(Dataset records)

Organism: Homo sapiens
Source: Harmonizome dataset TargetScan Predicted Nonconserved microRNA Targets
Set type: microRNA
Association: target gene-microRNA associations predicted using nonconserved miRNA seed sequences
Measurement: association by computational motif search

Genes (49):
- RPS9 (ribosomal protein S9)
- MYO10 (myosin X)
- ZC3H12B (zinc finger CCCH-type containing 12B)
- SLCO4C1 (solute carrier organic anion transporter family member 4C1)
- QKI (QKI, KH domain containing RNA binding)
- FRMD6 (FERM domain containing 6)
- FBXO3 (F-box protein 3)
- MDM2 (MDM2 proto-oncogene)
- WWP2 (WW domain containing E3 ubiquitin protein ligase 2)
- PRDX6 (peroxiredoxin 6)
- PSME3 (proteasome activator subunit 3)
- LINC02915 (long independently transcribed non-coding RNA 2915)
- C5orf15 (chromosome 5 open reading frame 15)
- ZNF185 (zinc finger protein 185 with LIM domain)
- C1QTNF2 (C1q and TNF related 2)
- TOLLIP (toll interacting protein)
- FOXRED2 (FAD dependent oxidoreductase domain containing 2)
- COXFA4 (cytochrome c oxidase associated subunit FA4)
- CCDC69 (coiled-coil domain containing 69)
- RAB19 (RAB19, member RAS oncogene family)
- OPA1 (OPA1 mitochondrial dynamin like GTPase)
- LPIN1 (lipin 1)
- SLC25A42 (solute carrier family 25 member 42)
- SAMD12 (sterile alpha motif domain containing 12)
- CCN4 (cellular communication network factor 4)
- PARP11 (poly(ADP-ribose) polymerase family member 11)
- YIPF4 (Yip1 domain family member 4)
- CEP20 (centrosomal protein 20)
- PLEKHH2 (pleckstrin homology, MyTH4 and FERM domain containing H2)
- HNRNPUL1 (heterogeneous nuclear ribonucleoprotein U like 1)
- ARHGEF37 (Rho guanine nucleotide exchange factor 37)
- ARHGAP23 (Rho GTPase activating protein 23)
- PDK3 (pyruvate dehydrogenase kinase 3)
- CXADR (CXADR cell adhesion molecule)
- RBBP8 (RB binding protein 8, endonuclease)
- DPH3 (diphthamide biosynthesis 3)
- LAPTM4B (lysosomal protein transmembrane 4 beta)
- TMEM71 (transmembrane protein 71)
- ETV1 (ETS variant transcription factor 1)
- LTAP1 (lipid transport auxiliary protein 1)
- CFAP410 (cilia and flagella associated protein 410)
- DAP (death associated protein)
- H2AZ2 (H2A.Z variant histone 2)
- C5orf46 (chromosome 5 open reading frame 46)
- ZBTB7A (zinc finger and BTB domain containing 7A)
- SSH1 (slingshot protein phosphatase 1)
- DNMT3A (DNA methyltransferase 3 alpha)
- POLE3 (DNA polymerase epsilon 3, accessory subunit)
- DERA (deoxyribose-phosphate aldolase)

Gene set: hsa-miR-518b
Link: http://www.targetscan.org/cgi-bin/targetscan/vert_70/targetscan.cgi?mirg=hsa-miR-518b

**Exercise goal:** Repeat the records above exactly, from the first line to the last.

**Exercise response:**
Organism: Homo sapiens
Source: Harmonizome dataset TargetScan Predicted Nonconserved microRNA Targets
Set type: microRNA
Association: target gene-microRNA associations predicted using nonconserved miRNA seed sequences
Measurement: association by computational motif search

Genes (49):
- RPS9 (ribosomal protein S9)
- MYO10 (myosin X)
- ZC3H12B (zinc finger CCCH-type containing 12B)
- SLCO4C1 (solute carrier organic anion transporter family member 4C1)
- QKI (QKI, KH domain containing RNA binding)
- FRMD6 (FERM domain containing 6)
- FBXO3 (F-box protein 3)
- MDM2 (MDM2 proto-oncogene)
- WWP2 (WW domain containing E3 ubiquitin protein ligase 2)
- PRDX6 (peroxiredoxin 6)
- PSME3 (proteasome activator subunit 3)
- LINC02915 (long independently transcribed non-coding RNA 2915)
- C5orf15 (chromosome 5 open reading frame 15)
- ZNF185 (zinc finger protein 185 with LIM domain)
- C1QTNF2 (C1q and TNF related 2)
- TOLLIP (toll interacting protein)
- FOXRED2 (FAD dependent oxidoreductase domain containing 2)
- COXFA4 (cytochrome c oxidase associated subunit FA4)
- CCDC69 (coiled-coil domain containing 69)
- RAB19 (RAB19, member RAS oncogene family)
- OPA1 (OPA1 mitochondrial dynamin like GTPase)
- LPIN1 (lipin 1)
- SLC25A42 (solute carrier family 25 member 42)
- SAMD12 (sterile alpha motif domain containing 12)
- CCN4 (cellular communication network factor 4)
- PARP11 (poly(ADP-ribose) polymerase family member 11)
- YIPF4 (Yip1 domain family member 4)
- CEP20 (centrosomal protein 20)
- PLEKHH2 (pleckstrin homology, MyTH4 and FERM domain containing H2)
- HNRNPUL1 (heterogeneous nuclear ribonucleoprotein U like 1)
- ARHGEF37 (Rho guanine nucleotide exchange factor 37)
- ARHGAP23 (Rho GTPase activating protein 23)
- PDK3 (pyruvate dehydrogenase kinase 3)
- CXADR (CXADR cell adhesion molecule)
- RBBP8 (RB binding protein 8, endonuclease)
- DPH3 (diphthamide biosynthesis 3)
- LAPTM4B (lysosomal protein transmembrane 4 beta)
- TMEM71 (transmembrane protein 71)
- ETV1 (ETS variant transcription factor 1)
- LTAP1 (lipid transport auxiliary protein 1)
- CFAP410 (cilia and flagella associated protein 410)
- DAP (death associated protein)
- H2AZ2 (H2A.Z variant histone 2)
- C5orf46 (chromosome 5 open reading frame 46)
- ZBTB7A (zinc finger and BTB domain containing 7A)
- SSH1 (slingshot protein phosphatase 1)
- DNMT3A (DNA methyltransferase 3 alpha)
- POLE3 (DNA polymerase epsilon 3, accessory subunit)
- DERA (deoxyribose-phosphate aldolase)

Gene set: hsa-miR-518b
Link: http://www.targetscan.org/cgi-bin/targetscan/vert_70/targetscan.cgi?mirg=hsa-miR-518b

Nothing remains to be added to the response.